We were told that two of these cells had been preserved exactly as they were in the days of the Doges, with no alteration except that lights had been swung from the ceilings. We could well accept this statement as the truth, for when the guide led us through a low doorway and flashed on an electric bulb we saw that the place where we stood was round like a jug and bare as an empty jug, with smooth stone walls and rough stone floor; and that it contained for furniture just two things—a stone bench upon which the captive might lie or sit and, let into the wall, a great iron ring, to which his chains were made fast so that he moved always to their grating accompaniment and the guard listening outside might know by the telltale clanking whether the entombed man still lived.

There was one other decoration in this hole—a thing more incongruous even than the modern lighting fixtures; and this stood out in bold black lettering upon the low-sloped ceiling.
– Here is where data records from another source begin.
  L-Selenocysteine <=> L-Alanine + Hydrogen selenide. L-Selenocysteine + Reduced acceptor <=> Hydrogen selenide + L-Alanine + Acceptor (R03599, EC 4.4.1.16). Catalysed by cysteine desulfurase / selenocysteine lyase: csd_1 (BkAM31D_20165), csd_2 (BkAM31D_25330).
  Hydrogen selenide <=> Selenophosphoric acid. ATP + Hydrogen selenide + H2O <=> AMP + Selenophosphoric acid + Orthophosphate (R03595, EC 2.7.9.3). Catalysed by selenide, water dikinase: selD (BkAM31D_13905).
  Glutaminyl-tRNA <=> L-Glutamine. ATP + L-Glutamine + tRNA(Gln) <=> AMP + Diphosphate + Glutaminyl-tRNA (R03652, EC 6.1.1.18). Catalysed by glutaminyl-tRNA synthetase: glnS (BkAM31D_02735).
  Aminoacetone <=> Methylglyoxal. Aminoacetone + H2O + Oxygen <=> Methylglyoxal + Ammonia + Hydrogen peroxide (R02529, EC 1.4.3.4). Catalysed by monoamine oxidase: puo.
  Phylloquinone <=> Phylloquinol. Phylloquinone + NADH + H+ <=> Phylloquinol + NAD+ (R03816, EC 1.6.5.2). Catalysed by NAD(P)H dehydrogenase (quinone): BkAM31D_01075, BkAM31D_08300, pnpB; NAD(P)H dehydrogenase (quinone): qorB.
  Glutaminyl-tRNA <=> L-Glutamyl-tRNA(Gln). Glutaminyl-tRNA + L-Glutamate + Orthophosphate + ADP <=> L-Glutamyl-tRNA(Gln) + L-Glutamine + ATP + H2O (R03905, EC 6.3.5.7). Catalysed by aspartyl-tRNA(Asn)/glutamyl-tRNA(Gln) amidotransferase subunit A: gatA_1 (BkAM31D_02100); aspartyl-tRNA(Asn)/glutamyl-tRNA(Gln) amidotransferase subunit B: gatB (BkAM31D_02105); aspartyl-tRNA(Asn)/glutamyl-tRNA(Gln) amidotransferase subunit C: gatC (BkAM31D_02095).
  L-Glutamyl-tRNA(Gln) <=> L-Glutamate. ATP + L-Glutamate + tRNA(Gln) <=> AMP + Diphosphate + L-Glutamyl-tRNA(Gln) (R03651, EC 6.1.1.24). Catalysed by nondiscriminating glutamyl-tRNA synthetase: gltX.
  2',3'-Cyclic CMP <=> 3'-CMP. 2',3'-Cyclic CMP + H2O <=> 3'-CMP (R03929, EC 3.1.4.16). Catalysed by 2',3'-cyclic-nucleotide 2'-phosphodiesterase: BkAM31D_14380.
  2-Hydroxyglutarate <=> 2-Hydroxyglutaryl-CoA. Acetyl-CoA + 2-Hydroxyglutarate <=> Acetate + 2-Hydroxyglutaryl-CoA (R04000, EC 2.8.3.12). Catalysed by glutaconate CoA-transferase, subunit A: catI (BkAM31D_02935); glutaconate CoA-transferase, subunit B: catJ_2 (BkAM31D_02950).
  2-Methylbut-2-enoyl-CoA <=> (S)-2-Methylbutanoyl-CoA. (S)-2-Methylbutanoyl-CoA + Acceptor <=> 2-Methylbut-2-enoyl-CoA + Reduced acceptor (R03172, EC 1.3.8.1, 1.3.8.7). Catalysed by butyryl-CoA dehydrogenase: acdA_3; acyl-CoA dehydrogenase: BkAM31D_07570, acdA_2, BkAM31D_23465.
  4-Hydroxyphenylethanol <=> 4-Hydroxyphenylacetaldehyde. 4-Hydroxyphenylethanol + NAD+ <=> 4-Hydroxyphenylacetaldehyde + NADH + H+ (R04304, EC 1.1.1.90). Catalysed by aryl-alcohol dehydrogenase: xylB_4.
  GM3 <=> Lactosylceramide. Lactosylceramide + N-Acetylneuraminate <=> GM3 + H2O (R03491, EC 3.2.1.18). Catalysed by sialidase-1: nanA_1.
  3-(3-Hydroxyphenyl)propanoic acid <=> 3-(2,3-Dihydroxyphenyl)propanoate. 3-(3-Hydroxyphenyl)propanoic acid + Oxygen + NADH + H+ <=> 3-(2,3-Dihydroxyphenyl)propanoate + H2O + NAD+ (R06786, EC 1.14.13.127). Catalysed by 3-(3-hydroxy-phenyl)propionate hydroxylase: pcpB.
  5-Hydroxyindoleacetaldehyde <=> 5-Hydroxyindoleacetate. 5-Hydroxyindoleacetaldehyde + NAD+ + H2O <=> 5-Hydroxyindoleacetate + H+ + NADH (R04903, EC 1.2.1.3). Catalysed by aldehyde dehydrogenase (NAD+): gbsA_2.
  5-Hydroxykynurenamine <=> 4,6-Dihydroxyquinoline. 5-Hydroxykynurenamine + H2O + Oxygen <=> 4,6-Dihydroxyquinoline + Ammonia + Hydrogen peroxide + H2O (R04908, EC 1.4.3.4). Catalysed by monoamine oxidase: puo.
  L-Selenocysteine <=> L-Selenocystathionine. O-Phosphorylhomoserine + L-Selenocysteine <=> L-Selenocystathionine + Orthophosphate (R04944, EC 2.5.1.48). Catalysed by cystathionine gamma-synthase: metI, mccB.
  L-Selenocystathionine <=> Selenohomocysteine. L-Selenocystathionine + H2O <=> Selenohomocysteine + Ammonia + Pyruvate (R04941, EC 4.4.1.13). Catalysed by cysteine-S-conjugate beta-lyase: patB.
  Selenohomocysteine <=> L-Selenomethionine. Selenohomocysteine + 5-Methyltetrahydropteroyltri-L-glutamate <=> L-Selenomethionine + Tetrahydropteroyltri-L-glutamate (R09365, EC 2.1.1.13, 2.1.1.14). Catalysed by 5-methyltetrahydrofolate--homocysteine methyltransferase: metH; 5-methyltetrahydropteroyltriglutamate--homocysteine methyltransferase: metE; methionine synthase / methylenetetrahydrofolate reductase (NADH): yitJ.
  L-Selenomethionine <=> Methaneselenol. L-Selenomethionine + H2O <=> Methaneselenol + Ammonia + 2-Oxobutanoate (R04770, EC 4.4.1.11). Catalysed by methionine-gamma-lyase: mdeA_2.
  L-Selenomethionine <=> Selenomethionyl-tRNA(Met). ATP + L-Selenomethionine + tRNA(Met) <=> AMP + Diphosphate + Selenomethionyl-tRNA(Met) (R04773, EC 6.1.1.10). Catalysed by methionyl-tRNA synthetase: metG (BkAM31D_00260).
  L-Selenocysteine <=> L-Selenocystathionine. O-Succinyl-L-homoserine + L-Selenocysteine <=> L-Selenocystathionine + Succinate (R04946, EC 2.5.1.48). Catalysed by cystathionine gamma-synthase: metI, mccB.
  D-Urobilinogen <=> Bilirubin beta-diglucuronide. Bilirubin beta-diglucuronide + 2 H2O + 3 Reduced acceptor <=> D-Urobilinogen + 2 D-Glucuronate + 3 Acceptor (R04979, EC 3.2.1.31). Catalysed by beta-glucuronidase: uidA.
  2',3'-Cyclic GMP <=> Guanosine 3'-phosphate. 2',3'-Cyclic GMP + H2O <=> Guanosine 3'-phosphate (R05135, EC 3.1.4.16). Catalysed by 2',3'-cyclic-nucleotide 2'-phosphodiesterase: BkAM31D_14380.
  trans-3-Chloroacrylic acid <=> trans-3-Chloroallyl aldehyde. trans-3-Chloroallyl aldehyde + H2O <=> trans-3-Chloroacrylic acid + 2 H+ (R05237, EC 1.2.1.3). Catalysed by aldehyde dehydrogenase (NAD+): gbsA_2.
  trans-3-Chloroallyl aldehyde <=> trans-3-Chloro-2-propene-1-ol. trans-3-Chloro-2-propene-1-ol + NAD+ <=> trans-3-Chloroallyl aldehyde + NADH + H+ (R05233, EC 1.1.1.1). Catalysed by S-(hydroxymethyl)glutathione dehydrogenase / alcohol dehydrogenase: fdm, fdhA_1, fdhA_2, fdhA_3, frmA; alcohol dehydrogenase, propanol-preferring: adh.
  cis-3-Chloroacrylic acid <=> cis-3-Chloroallyl aldehyde. cis-3-Chloroallyl aldehyde + H2O <=> cis-3-Chloroacrylic acid + 2 H+ (R05238, EC 1.2.1.3). Catalysed by aldehyde dehydrogenase (NAD+): gbsA_2.
  cis-3-Chloroallyl aldehyde <=> cis-3-Chloro-2-propene-1-ol. cis-3-Chloro-2-propene-1-ol + NAD+ <=> cis-3-Chloroallyl aldehyde + NADH + H+ (R05234, EC 1.1.1.1). Catalysed by S-(hydroxymethyl)glutathione dehydrogenase / alcohol dehydrogenase: fdm, fdhA_1, fdhA_2, fdhA_3, frmA; alcohol dehydrogenase, propanol-preferring: adh.
  Chloroacetic acid <=> Chloroacetaldehyde. Chloroacetaldehyde + NAD+ + H2O <=> Chloroacetic acid + NADH + H+ (R05286, EC 1.2.1.3). Catalysed by aldehyde dehydrogenase (NAD+): gbsA_2.
  4-Chlorocatechol <=> 5-Chloro-2-hydroxymuconic semialdehyde. 4-Chlorocatechol + Oxygen <=> 5-Chloro-2-hydroxymuconic semialdehyde (R05406, EC 1.13.11.2). Catalysed by catechol 2,3-dioxygenase: catE.
  (R,R)-Tartaric acid <=> 2-Hydroxy-3-oxosuccinate. (R,R)-Tartaric acid + NAD+ <=> 2-Hydroxy-3-oxosuccinate + NADH + H+ (R06180, EC 1.1.1.93). Catalysed by tartrate dehydrogenase/decarboxylase / D-malate dehydrogenase: dmlA.
  3-Fluoro-cis,cis-muconate <=> 4-Fluoromuconolactone (R08116, EC 5.5.1.1). Catalysed by muconate cycloisomerase: catB.
  scyllo-Inositol <=> 2,4,6/3,5-Pentahydroxycyclohexanone. scyllo-Inositol + NADP+ <=> 2,4,6/3,5-Pentahydroxycyclohexanone + NADPH + H+ (R09954, EC 1.1.1.-). Catalysed by scyllo-inositol 2-dehydrogenase (NADP+): afr_1 (BkAM31D_04160).
  Linamarin <=> Acetone cyanohydrin. Linamarin + H2O <=> Acetone cyanohydrin + beta-D-Glucose (R10040, EC 3.2.1.21). Catalysed by beta-glucosidase: bglX.
  Maltose 6'-phosphate <=> Maltose. Maltose 6'-phosphate + H2O <=> Maltose + Orthophosphate (R10486, EC 3.1.3.90). Catalysed by maltose 6'-phosphate phosphatase: mapP (BkAM31D_01115).
Cardiolipin Biosynthesis CL(18:1(11Z)/19:0/18:1(11Z)/19:0) (SMP0675344)

Organism: Pseudomonas aeruginosa (strain PA7)
Category: Metabolite Pathway / Metabolic
Propagated by homology from SMP0641525

Summary
Phospholipids are membrane components in E. coli. The major phospholipids of E. coli are phosphatidylethanolamine, phosphatidylglycerol, and cardiolipin. All phospholipids contain sn-glycerol-3-phosphate esterified with fatty acids at the sn-1 and sn-2 positions. The reaction starts from a glycerone phosphate (dihydroxyacetone phosphate) produced in glycolysis. The glycerone phosphate is transformed into an sn-glycerol 3-phosphate (glycerol 3 phosphate) by NADPH-driven glycerol-3-phosphate dehydrogenase. sn-Glycerol 3-phosphate is transformed to a 1-acyl-sn-glycerol 3-phosphate (lysophosphatidic acid). This can be achieved by an sn-glycerol-3-phosphate acyltransferase that interacts either with a long-chain acyl-CoA or with an acyl-[acp]. The 1-acyl-sn-glycerol 3-phosphate is transformed into a 1,2-diacyl-sn-glycerol 3-phosphate (phosphatidic acid) through a 1-acylglycerol-3-phosphate O-acyltransferase. This compound is then converted into a CPD-diacylglycerol through a CTP phosphatidate cytididyltransferase. CPD-diacylglycerol can be transformed either into an L-1-phosphatidylserine or an L-1-phosphatidylglycerol-phosphate through a phosphatidylserine synthase or a phosphatidylglycerophosphate synthase, respectively. The L-1-phosphatidylserine transforms into L-1-phosphatidylethanolamine through a phosphatidylserine decarboxylase. On the other hand, L-1-phosphatidylglycerol-phosphate gets transformed into an L-1-phosphatidyl-glycerol through a phosphatidylglycerophosphatase. These 2 products combine to produce a cardiolipin and an ethanolamine. The L-1 phosphatidyl-glycerol can also interact with cardiolipin synthase resulting in a glycerol and a cardiolipin.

A pair of vandals, a man and wife—no doubt with infinite pains—had smuggled in brush and marking pot and somehow or other—I suspect by bribing guides and guards—had found the coveted opportunity of inscribing their names here in the Doges' black dungeon. With their names they had written their address too, which was a small town in the Northwest, and after it the legend: "Send us a postal card."

I imagine that then this couple, having accomplished this feat, regarded their trip to Europe as being rounded out and complete, and went home again, satisfied and rejoicing. Send them a postal card? Somebody should send them a deep-dish poison-pie!